Few countries are likely to see a significant increase in their national health budget. However, recovering costs through user charges can affect equity of access to care. Chronic NCDs, such as diabetes, pose particular problems for funding.

System boundaries

How feasible are interventions for NCDs? Previous reforms have been criticised for focusing on services rather than wider health issues. Long-term control of many NCDs requires preventative activities outside the normal health ministry role. The WHO Tobacco Free Initiative has highlighted the importance of extending boundaries beyond individuals to wider socio-economic factors. Health promotion strategies for NCDs will involve non-health service features such as environmental factors, diet and stress-reduction. This extended role for health systems will have consequences for policy development, advocacy and resource allocation.

Private sector role

Competition-based reforms in the 1990s encouraged the growth of the private health sector. Although these services are often of poor quality and limited to urban areas, they have important implications for the design of NCD interventions. Health planners must address issues such as referral procedures, human resource development and regulatory tools in the private sector. The tobacco, alcohol, food and other industries will also require regulation.

Policy-making capacity

Experience has shown that Health Ministries may lack the authority, skilled personnel, and structures and processes for strategic policy-making.
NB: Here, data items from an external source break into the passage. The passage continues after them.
A KEGG organism pathway
Organism: Mannheimia haemolytica D153 (Prokaryotes > Bacteria > other Gammaproteobacteria > Mannheimia)

## Reaction sequence 1
1. D-Fructose 6-phosphate => D-Glucosamine 6-phosphate. L-Glutamine + D-Fructose 6-phosphate <=> L-Glutamate + D-Glucosamine 6-phosphate (R00768, EC 2.6.1.16). Catalysed by glutamine---fructose-6-phosphate transaminase (isomerizing): F382_07065.
2. D-Glucosamine 6-phosphate <=> alpha-D-Glucosamine 1-phosphate. alpha-D-Glucosamine 1-phosphate <=> D-Glucosamine 6-phosphate (R02060, EC 5.4.2.10). Catalysed by phosphoglucosamine mutase: glmM (F382_10110).
3. alpha-D-Glucosamine 1-phosphate => N-Acetyl-alpha-D-glucosamine 1-phosphate. Acetyl-CoA + alpha-D-Glucosamine 1-phosphate <=> CoA + N-Acetyl-alpha-D-glucosamine 1-phosphate (R05332, EC 2.3.1.157). Catalysed by bifunctional UDP-N-acetylglucosamine pyrophosphorylase / glucosamine-1-phosphate N-acetyltransferase: glmU (F382_00210).
4. N-Acetyl-alpha-D-glucosamine 1-phosphate => UDP-N-acetyl-alpha-D-glucosamine. UTP + N-Acetyl-alpha-D-glucosamine 1-phosphate <=> Diphosphate + UDP-N-acetyl-alpha-D-glucosamine (R00416, EC 2.7.7.23). Catalysed by bifunctional UDP-N-acetylglucosamine pyrophosphorylase / glucosamine-1-phosphate N-acetyltransferase: glmU.
5. UDP-N-acetyl-alpha-D-glucosamine => UDP-N-acetyl-3-(1-carboxyvinyl)-D-glucosamine. Phosphoenolpyruvate + UDP-N-acetyl-alpha-D-glucosamine <=> UDP-N-acetyl-3-(1-carboxyvinyl)-D-glucosamine + Orthophosphate (R00660, EC 2.5.1.7). Catalysed by UDP-N-acetylglucosamine 1-carboxyvinyltransferase: F382_10750.
6. UDP-N-acetyl-3-(1-carboxyvinyl)-D-glucosamine => UDP-N-acetylmuramate. UDP-N-acetylmuramate + NAD+ <=> UDP-N-acetyl-3-(1-carboxyvinyl)-D-glucosamine + NADH + H+ (R03191, EC 1.3.1.98). Catalysed by UDP-N-acetylmuramate dehydrogenase: murB (F382_09480). Alternatively: UDP-N-acetylmuramate + NADP+ <=> UDP-N-acetyl-3-(1-carboxyvinyl)-D-glucosamine + NADPH + H+ (R03192, EC 1.3.1.98). Catalysed by UDP-N-acetylmuramate dehydrogenase: murB.

## Reaction sequence 2
1. alpha-D-Galactose => alpha-D-Galactose 1-phosphate. ATP + alpha-D-Galactose <=> ADP + alpha-D-Galactose 1-phosphate (R01092, EC 2.7.1.6). Catalysed by galactokinase: F382_11700.
2. alpha-D-Galactose 1-phosphate <=> UDP-alpha-D-galactose. UDP-glucose + alpha-D-Galactose 1-phosphate <=> D-Glucose 1-phosphate + UDP-alpha-D-galactose (R00955, EC 2.7.7.12). Catalysed by UDPglucose--hexose-1-phosphate uridylyltransferase: F382_11705.

## Further reactions
1,6-Anhydro-N-acetyl-beta-muramate => N-Acetylmuramic acid 6-phosphate. ATP + 1,6-Anhydro-N-acetyl-beta-muramate + H2O <=> ADP + N-Acetylmuramic acid 6-phosphate (R12755, EC 2.7.1.170). Catalysed by anhydro-N-acetylmuramic acid kinase: F382_12410.
D-Glucose 1-phosphate <=> UDP-glucose. UTP + D-Glucose 1-phosphate <=> Diphosphate + UDP-glucose (R00289, EC 2.7.7.9). Catalysed by UTP--glucose-1-phosphate uridylyltransferase: F382_01925.
N-Acetyl-D-glucosamine => N-Acetyl-D-glucosamine 6-phosphate. ATP + N-Acetyl-D-glucosamine <=> ADP + N-Acetyl-D-glucosamine 6-phosphate (R01201, EC 2.7.1.59). Catalysed by N-acetylglucosamine kinase: F382_13355.
D-Mannose 6-phosphate <=> D-Mannose 1-phosphate (R01818, EC 5.4.2.8). Catalysed by phosphomannomutase: F382_08140.
UDP-glucose <=> UDP-alpha-D-galactose (R00291, EC 5.1.3.2). Catalysed by UDP-glucose 4-epimerase: F382_11215.
D-Glucosamine 6-phosphate => D-Fructose 6-phosphate. D-Glucosamine 6-phosphate + H2O <=> D-Fructose 6-phosphate + Ammonia (R00765, EC 3.5.99.6). Catalysed by glucosamine-6-phosphate deaminase: nagB (F382_10310).
UDP-N-acetyl-alpha-D-glucosamine <=> UDP-N-acetyl-D-mannosamine (R00420, EC 5.1.3.14). Catalysed by UDP-N-acetylglucosamine 2-epimerase (non-hydrolysing): F382_08120.
N-Acetyl-D-mannosamine => N-Acetyl-D-mannosamine 6-phosphate. ATP + N-Acetyl-D-mannosamine <=> ADP + N-Acetyl-D-mannosamine 6-phosphate (R02705, EC 2.7.1.60). Catalysed by N-acylmannosamine kinase: F382_07785.
N-Acetyl-D-mannosamine 6-phosphate <=> N-Acetyl-D-glucosamine 6-phosphate. N-Acetyl-D-glucosamine 6-phosphate <=> N-Acetyl-D-mannosamine 6-phosphate (R02087, EC 5.1.3.9). Catalysed by N-acylglucosamine-6-phosphate 2-epimerase: F382_07780.
N-Acetyl-D-glucosamine 6-phosphate => D-Glucosamine 6-phosphate. N-Acetyl-D-glucosamine 6-phosphate + H2O <=> D-Glucosamine 6-phosphate + Acetate (R02059, EC 3.5.1.25). Catalysed by N-acetylglucosamine-6-phosphate deacetylase: nagA (F382_10315).
N-Acetyl-D-glucosamine => N-Acetyl-D-glucosamine 6-phosphate. Protein N(pi)-phospho-L-histidine + N-Acetyl-D-glucosamine <=> Protein histidine + N-Acetyl-D-glucosamine 6-phosphate (R05199, EC 2.7.1.193). Catalysed by sugar PTS system EIIA component: F382_09930; N-acetylglucosamine PTS system EIICBA or EIICB component: F382_01635.
Chitobiose => N-Acetyl-D-glucosamine. Chitobiose + H2O <=> 2 N-Acetyl-D-glucosamine (R00022, EC 3.2.1.52). Catalysed by beta-N-acetylhexosaminidase: F382_11805.
N-Acetylmuramic acid 6-phosphate <=> N-Acetyl-D-glucosamine 6-phosphate. (R)-Lactate + N-Acetyl-D-glucosamine 6-phosphate <=> N-Acetylmuramic acid 6-phosphate + H2O (R08555, EC 4.2.1.126). Catalysed by N-acetylmuramic acid 6-phosphate etherase: F382_12420.
N-Acetylmuramate => N-Acetylmuramic acid 6-phosphate. N-Acetylmuramate + Protein N(pi)-phospho-L-histidine <=> N-Acetylmuramic acid 6-phosphate + Protein histidine (R08559, EC 2.7.1.192). Catalysed by sugar PTS system EIIA component: F382_09930.
alpha-D-Glucose 6-phosphate <=> beta-D-Fructose 6-phosphate (R02740, EC 5.3.1.9). Catalysed by glucose-6-phosphate isomerase: F382_04160.
alpha-D-Glucose 6-phosphate <=> D-Fructose 6-phosphate (R13199, EC 5.3.1.9). Catalysed by glucose-6-phosphate isomerase: F382_04160.
D-Glucose 1-phosphate <=> ADP-glucose. ATP + D-Glucose 1-phosphate <=> Diphosphate + ADP-glucose (R00948, EC 2.7.7.27). Catalysed by glucose-1-phosphate adenylyltransferase: F382_13170.
D-Mannose => D-Mannose 6-phosphate. Protein N(pi)-phospho-L-histidine + D-Mannose <=> Protein histidine + D-Mannose 6-phosphate (R02630, EC 2.7.1.191). Catalysed by mannose PTS system EIIA component: F382_03985; mannose PTS system EIIAB component: F382_06005; mannose PTS system EIIC component: F382_03975, F382_06010; mannose PTS system EIID component: F382_03970, F382_06015.
D-Fructose => D-Fructose 6-phosphate. ATP + D-Fructose <=> ADP + D-Fructose 6-phosphate (R00760, EC 2.7.1.4). Catalysed by fructokinase: F382_09940.
D-Glucose => alpha-D-Glucose 6-phosphate. Protein N(pi)-phospho-L-histidine + D-Glucose <=> Protein histidine + alpha-D-Glucose 6-phosphate (R02738, EC 2.7.1.199). Catalysed by sugar PTS system EIIA component: F382_09930; glucose PTS system EIICB or EIICBA component: F382_11855.

## Other genes on the map
F382_04090: N-acetyl neuramic acid synthetase NeuB [K01654; EC 2.5.1.56]
F382_07790: N-acetylneuraminate lyase [K01639; EC 4.1.3.3]
F382_04085: N-acylneuraminate cytidylyltransferase [K00983; EC 2.7.7.43]
wecC (F382_08115): UDP-N-acetyl-D-mannosamine dehydrogenase [K02472; EC 1.1.1.336]
wecC (F382_09220): UDP-N-acetyl-D-mannosamine dehydrogenase [K02472; EC 1.1.1.336]

Name of this pathway: Amino sugar and nucleotide sugar metabolism - Mannheimia haemolytica D153
KEGG pathway mhae00520
Class: Metabolism > Glycan biosynthesis and metabolism

## Modules complete in this genome
UDP-Gal biosynthesis, Gal => UDP-Gal (M00554)
UDP-GlcNAc biosynthesis, prokaryotes, Fru-6P => UDP-GlcNAc (M00909)
UDP-MurNAc biosynthesis, Fru-6P => UDP-MurNAc (M00995)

Recent reforms may even have weakened this capacity. Policy-making processes could be strengthened by:

  • developing wider policy-making and implementation tools for prioritisation, resource allocation, regulation and capacity assessment

  • developing and supplying a wide range of skills to policy-makers, ranging from epidemiology through economics to political science

  • assessing the implications of new strategies, using techniques such as stakeholder analysis and political mapping

  • employing the knowledge and alternative perspectives of NCD specialists

  • incorporating broader input from stakeholders, such as representatives of NGOs, other sectors and professional groups, to ensure that new policies are well-grounded.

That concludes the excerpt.